The Primal philosophy is based on embracing a lifestyle that largely mimics the way our Paleolithic ancestors ate, moved and lived. From a nutrition standpoint, it focuses on the types of foods that were available at that time – not man made frankenfoods but whole foods like vegetables, fruits, meat, nuts and seeds.

When I tell people that I follow a Primal way of eating, their first question after I briefly explain it is “So what can you eat?” as if to imply that my options are seriously limited. They’re not! Here’s a quick glance at what types of foods fall into the “Primal” category and which do not. It’s important to note that I avoid or limit some foods which are in fact Primal but don’t help me reach my fat loss goals. This is meant to be a quick overview, not an exhaustive list.

Primal Green Light Foods

  • Meat (ideally grass fed/free range)
  • Eggs (ideally highest quality available)
  • Vegetables (I limit my selection for optimal fat loss)
  • Fruits (I tend to avoid for optimal fat loss)
  • Nuts (this does not include peanuts. Peanuts are legumes)
  • Seeds
  • Fats and Oils (items like EVOO, coconut oil, avocado, ghee)
  • Coffee and Tea

Primal Yellow Light Foods – Enjoy on Occasion

  • Dairy (Ideally full fat, raw, highest quality available)
  • Some alcohol (primarily red wine)

Primal Red Light Foods – Avoid

  • Grains and oats
  • Beans and legumes
  • Processed foods

So what does a day in the life of a Primal eater look like? Pretty delicious, if you ask me! I’ll admit that it took a while to find my groove but I certainly have and I look forward to every meal and don’t spend hours in the kitchen!

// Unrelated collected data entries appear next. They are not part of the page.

# RNA degradation - Burkholderia cenocepacia DWS 37E-2
KEGG pathway bcew03018
Organism: Burkholderia cenocepacia DWS 37E-2 (Prokaryotes > Bacteria > Betaproteobacteria > Burkholderia)
Only part of this genome's gene assignments is listed here.
Class: Genetic Information Processing > Folding, sorting and degradation

## Genes
  ppk1 (DM40_1960): polyphosphate kinase 1 [K00937; EC 2.7.4.1]
  pnp (DM40_2904): polyribonucleotide nucleotidyltransferase [K00962; EC 2.7.7.8]
  pcnB (DM40_1448): poly(A) polymerase family protein [K00970; EC 2.7.7.19]
  eno (DM40_2747): phosphopyruvate hydratase [K01689; EC 4.2.1.11]
  rho (DM40_2427): transcription termination factor Rho [K03628]
  recQ (DM40_1061): ATP-dependent DNA helicase RecQ [K03654; EC 5.6.2.4]
  DM40_4067: ATP-dependent DNA helicase, RecQ family protein [K03654; EC 5.6.2.4]
  hfq (DM40_2157): host factor-I protein [K03666]
  hfq (DM40_2405): host factor-I protein [K03666]
  dnaK (DM40_1442): chaperone protein DnaK [K04043]
  groL (DM40_1522): chaperonin GroL [K04077; EC 5.6.1.7]
  groL (DM40_3631): chaperonin GroL [K04077; EC 5.6.1.7]
  groL (DM40_4632): chaperonin GroL [K04077; EC 5.6.1.7]
  DM40_1773: ribonuclease, Rne\/Rng family domain protein [K08300; EC 3.1.26.12]
  DM40_1293: putative (di)nucleoside polyphosphate hydrolase [K08311; EC 3.6.1.-]
  DM40_296: hypothetical protein [K11927; EC 5.6.2.7]
  DM40_2969: hypothetical protein [K11927; EC 5.6.2.7]
  DM40_3380: DEAD\/DEAH box helicase family protein [K11927; EC 5.6.2.7]
  rnr (DM40_2175): ribonuclease R [K12573; EC 3.1.13.1]
  ppk2 (DM40_4214): polyphosphate kinase 2 [K22468; EC 2.7.4.34]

Breakfast: Coffee with almond milk and a veggie/turkey frittata

Frittata

Lunch: Salad from Chipotle (hold the rice and beans) with chicken, pico and guacamole

Snack: Dry roasted almonds

Dinner: Homemade sweet potato chip and ground bison nachos

Dessert: Mocha Gelatin Snacks

Ultimately, following Primal principles is about improving my health but one of my primary goals is fat loss. I make my food choices based on a couple of key factors:

  • I eat foods I love. I’ve spent years choking down crap I hate in an attempt to lose or maintain weight. No more. I enjoy every meal. If I don’t like it, I don’t eat it. Food is a wonderful source of pleasure and to adopt a new lifestyle, you have to enjoy what you eat. Take the time to try new things and find foods you love that also help you reach your goals.
  • I eat foods that make me feel satisfied. I’ll talk a lot about managing hunger, energy and cravings. This is a practice I learned from Metabolic Effect and it has been one of the most important parts of my fat loss journey. Hunger, energy and cravings are powerful tools – they are a few easily observable ways that your body lets you know whether or not your hormones are in balance. Managing hunger, energy and cravings will not only keep you happy, it helps keep you in fat-burning mode. I continuously tweak my diet to ensure that I never feel deprived and always feel satisfied.
  • I eat foods that don’t require hours in the kitchen. Sure, there are tons of Paleo and Primal recipes that look amazing but I know myself and I can’t follow a plan that requires lots of prep time. I keep my meals simple but satisfying.

For people who have grown up on the Standard American Diet I’m sure Primal can look pretty daunting but no one said you have to dive right in. Pick one meal at a time or eliminate one processed food item at a time. There is no right or wrong way to get started, only the way that works best for you!